Task prompt:
Below are some records. Return exactly the lines from the one containing "Protein in Brucella" through the one containing "Metals and ions", both included, and only those.

-- Entries provided follows --

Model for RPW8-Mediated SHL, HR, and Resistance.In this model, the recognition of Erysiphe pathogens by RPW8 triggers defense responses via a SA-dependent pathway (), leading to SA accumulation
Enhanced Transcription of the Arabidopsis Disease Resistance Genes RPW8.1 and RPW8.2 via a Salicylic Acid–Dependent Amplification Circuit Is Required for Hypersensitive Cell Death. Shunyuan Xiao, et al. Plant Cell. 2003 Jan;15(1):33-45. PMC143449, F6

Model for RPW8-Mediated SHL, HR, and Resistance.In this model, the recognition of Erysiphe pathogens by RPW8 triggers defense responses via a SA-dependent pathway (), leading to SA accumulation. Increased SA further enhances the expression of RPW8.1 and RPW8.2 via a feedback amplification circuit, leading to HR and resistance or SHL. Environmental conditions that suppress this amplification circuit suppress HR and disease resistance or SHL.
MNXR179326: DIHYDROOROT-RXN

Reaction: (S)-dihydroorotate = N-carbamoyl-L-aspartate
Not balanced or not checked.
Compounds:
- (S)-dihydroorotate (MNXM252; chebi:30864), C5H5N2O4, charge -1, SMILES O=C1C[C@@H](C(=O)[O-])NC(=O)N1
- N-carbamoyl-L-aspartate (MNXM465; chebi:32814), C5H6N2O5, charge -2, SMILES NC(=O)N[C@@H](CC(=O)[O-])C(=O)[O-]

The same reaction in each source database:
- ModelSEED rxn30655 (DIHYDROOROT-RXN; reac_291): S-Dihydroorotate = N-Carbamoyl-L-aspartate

-- Entries provided concluded --
-- Entries provided follows --

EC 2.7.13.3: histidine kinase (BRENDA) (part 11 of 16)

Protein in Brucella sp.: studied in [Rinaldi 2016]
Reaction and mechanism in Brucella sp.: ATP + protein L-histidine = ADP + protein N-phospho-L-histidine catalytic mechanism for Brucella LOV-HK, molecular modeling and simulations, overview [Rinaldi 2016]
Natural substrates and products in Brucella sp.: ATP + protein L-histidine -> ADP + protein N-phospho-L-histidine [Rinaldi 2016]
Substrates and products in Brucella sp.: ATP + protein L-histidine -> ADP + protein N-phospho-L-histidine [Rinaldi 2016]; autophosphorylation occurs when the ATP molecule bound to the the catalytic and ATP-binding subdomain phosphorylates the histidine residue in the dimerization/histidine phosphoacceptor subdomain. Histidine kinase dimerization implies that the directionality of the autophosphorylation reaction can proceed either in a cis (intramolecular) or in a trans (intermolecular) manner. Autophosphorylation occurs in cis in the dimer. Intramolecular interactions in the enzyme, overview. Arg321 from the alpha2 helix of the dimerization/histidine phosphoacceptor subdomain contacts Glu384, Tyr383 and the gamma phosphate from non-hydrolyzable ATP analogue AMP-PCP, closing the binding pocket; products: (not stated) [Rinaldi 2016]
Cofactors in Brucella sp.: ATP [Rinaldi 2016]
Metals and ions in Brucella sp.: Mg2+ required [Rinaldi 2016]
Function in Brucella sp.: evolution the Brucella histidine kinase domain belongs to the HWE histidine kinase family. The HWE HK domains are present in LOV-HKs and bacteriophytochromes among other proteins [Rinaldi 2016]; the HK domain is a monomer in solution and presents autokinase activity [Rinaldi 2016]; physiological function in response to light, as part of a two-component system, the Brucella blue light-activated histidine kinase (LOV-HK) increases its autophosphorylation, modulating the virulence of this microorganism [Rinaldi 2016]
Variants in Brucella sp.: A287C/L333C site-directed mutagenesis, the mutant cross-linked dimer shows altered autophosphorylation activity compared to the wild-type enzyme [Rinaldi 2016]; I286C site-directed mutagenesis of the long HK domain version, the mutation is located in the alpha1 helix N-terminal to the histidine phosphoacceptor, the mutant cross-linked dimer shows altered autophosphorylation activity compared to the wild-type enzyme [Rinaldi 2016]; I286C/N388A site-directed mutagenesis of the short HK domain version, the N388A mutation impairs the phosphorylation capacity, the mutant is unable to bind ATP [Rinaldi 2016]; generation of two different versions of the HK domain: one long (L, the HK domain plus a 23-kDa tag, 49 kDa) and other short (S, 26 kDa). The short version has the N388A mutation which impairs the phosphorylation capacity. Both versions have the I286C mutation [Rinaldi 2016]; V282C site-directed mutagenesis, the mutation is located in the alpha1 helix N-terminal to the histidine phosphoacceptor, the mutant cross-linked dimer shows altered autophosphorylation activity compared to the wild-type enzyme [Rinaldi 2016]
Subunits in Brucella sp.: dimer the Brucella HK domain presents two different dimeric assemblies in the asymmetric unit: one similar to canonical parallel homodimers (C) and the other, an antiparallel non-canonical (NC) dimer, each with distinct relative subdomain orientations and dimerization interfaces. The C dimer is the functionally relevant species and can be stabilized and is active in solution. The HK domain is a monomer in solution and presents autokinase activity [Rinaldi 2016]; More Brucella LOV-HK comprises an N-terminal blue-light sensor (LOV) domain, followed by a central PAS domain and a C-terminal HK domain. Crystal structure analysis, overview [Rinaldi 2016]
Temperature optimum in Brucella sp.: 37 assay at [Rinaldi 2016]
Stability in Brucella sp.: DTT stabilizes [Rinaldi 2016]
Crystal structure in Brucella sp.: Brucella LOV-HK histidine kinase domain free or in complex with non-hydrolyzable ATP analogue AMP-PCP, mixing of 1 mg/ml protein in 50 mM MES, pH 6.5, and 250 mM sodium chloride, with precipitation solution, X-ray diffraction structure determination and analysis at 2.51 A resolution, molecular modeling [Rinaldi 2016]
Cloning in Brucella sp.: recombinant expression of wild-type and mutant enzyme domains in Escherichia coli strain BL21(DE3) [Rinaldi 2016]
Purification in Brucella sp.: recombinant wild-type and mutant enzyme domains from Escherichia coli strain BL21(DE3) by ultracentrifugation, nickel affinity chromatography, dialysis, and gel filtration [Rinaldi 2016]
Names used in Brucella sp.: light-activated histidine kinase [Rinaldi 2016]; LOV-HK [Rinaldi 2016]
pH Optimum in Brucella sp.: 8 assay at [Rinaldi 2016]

-- Entries provided concluded --

Result of the task:
Protein in Brucella sp.: studied in [Rinaldi 2016]
Reaction and mechanism in Brucella sp.: ATP + protein L-histidine = ADP + protein N-phospho-L-histidine catalytic mechanism for Brucella LOV-HK, molecular modeling and simulations, overview [Rinaldi 2016]
Natural substrates and products in Brucella sp.: ATP + protein L-histidine -> ADP + protein N-phospho-L-histidine [Rinaldi 2016]
Substrates and products in Brucella sp.: ATP + protein L-histidine -> ADP + protein N-phospho-L-histidine [Rinaldi 2016]; autophosphorylation occurs when the ATP molecule bound to the the catalytic and ATP-binding subdomain phosphorylates the histidine residue in the dimerization/histidine phosphoacceptor subdomain. Histidine kinase dimerization implies that the directionality of the autophosphorylation reaction can proceed either in a cis (intramolecular) or in a trans (intermolecular) manner. Autophosphorylation occurs in cis in the dimer. Intramolecular interactions in the enzyme, overview. Arg321 from the alpha2 helix of the dimerization/histidine phosphoacceptor subdomain contacts Glu384, Tyr383 and the gamma phosphate from non-hydrolyzable ATP analogue AMP-PCP, closing the binding pocket; products: (not stated) [Rinaldi 2016]
Cofactors in Brucella sp.: ATP [Rinaldi 2016]
Metals and ions in Brucella sp.: Mg2+ required [Rinaldi 2016]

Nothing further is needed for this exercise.